TASK BRIEF
In the material below, find each line that contains the word "peroxide" and copy it.

DATA SUPPLIED
# Photosynthesis > photophosphorylation > chlororespiration > NADH dehydrogenase-like (NDH) complex > subcomplex A > component NdhN

Organism: Solanum tuberosum
Source: MapMan bin assignment (PLAZA 5.0)

Genes assigned to this bin (1):
- LOC102588529 (NAD(P)H-quinone oxidoreductase subunit N, chloroplastic)

Identifier: 1.1.8.1.2.7
Parent terms: is a Photosynthesis > photophosphorylation > chlororespiration > NADH dehydrogenase-like (NDH) complex > subcomplex A
A KEGG organism pathway
Organism: Bufo bufo (common toad) (Eukaryotes > Animals > Amphibians > Anura)

[Reactions]
- Sulfate <=> Adenylyl sulfate. ATP + Sulfate <=> Diphosphate + Adenylyl sulfate (R00529, EC 2.7.7.4). Catalysed by 3'-phosphoadenosine 5'-phosphosulfate synthase: PAPSS1 (120989882), PAPSS2 (121004942).
- Adenylyl sulfate => 3'-Phosphoadenylyl sulfate. ATP + Adenylyl sulfate <=> ADP + 3'-Phosphoadenylyl sulfate (R00509, EC 2.7.1.25). Catalysed by 3'-phosphoadenosine 5'-phosphosulfate synthase: PAPSS1, PAPSS2.
- 3'-Phosphoadenylyl sulfate => Adenylyl sulfate. 3'-Phosphoadenylyl sulfate + H2O <=> Adenylyl sulfate + Orthophosphate (R00508, EC 3.1.3.7). Catalysed by 3'(2'), 5'-bisphosphate nucleotidase: BPNT1 (120999519); Golgi-resident PAP phosphatase: BPNT2 (121001584).
- Sulfite => Sulfate. Sulfite + Oxygen + H2O <=> Sulfate + Hydrogen peroxide (R00533, EC 1.8.3.1). Catalysed by sulfite oxidase: SUOX (120996000).
- Hydrogen sulfide => S-Sulfanylglutathione. Hydrogen sulfide + Glutathione + Quinone <=> S-Sulfanylglutathione + Hydroquinone (R11929, EC 1.8.5.8). Catalysed by eukaryotic sulfide quinone oxidoreductase: SQOR (120985846).
- S-Sulfanylglutathione => Sulfite. S-Sulfanylglutathione + Oxygen + H2O <=> Glutathione + Sulfite (R08678, EC 1.13.11.18). Catalysed by sulfur dioxygenase: ETHE1 (120991377).
- Methanethiol => Hydrogen sulfide. Methanethiol + Oxygen + H2O <=> Hydrogen sulfide + Formaldehyde + Hydrogen peroxide (R01851, EC 1.8.3.4). Catalysed by methanethiol oxidase: 120982024, 120982025, 120982026.
- Thiosulfate => Sulfite. Thiosulfate + Cyanide ion <=> Sulfite + Thiocyanate (R01931, EC 2.8.1.1). Catalysed by thiosulfate/3-mercaptopyruvate sulfurtransferase: MPST (120978493), 120978494, 120978496, 121002626.

Name of this pathway: Sulfur metabolism - Bufo bufo (common toad)
KEGG pathway bbuf00920
Class: Metabolism > Energy metabolism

REPLY
- Sulfite => Sulfate. Sulfite + Oxygen + H2O <=> Sulfate + Hydrogen peroxide (R00533, EC 1.8.3.1). Catalysed by sulfite oxidase: SUOX (120996000).
- Methanethiol => Hydrogen sulfide. Methanethiol + Oxygen + H2O <=> Hydrogen sulfide + Formaldehyde + Hydrogen peroxide (R01851, EC 1.8.3.4). Catalysed by methanethiol oxidase: 120982024, 120982025, 120982026.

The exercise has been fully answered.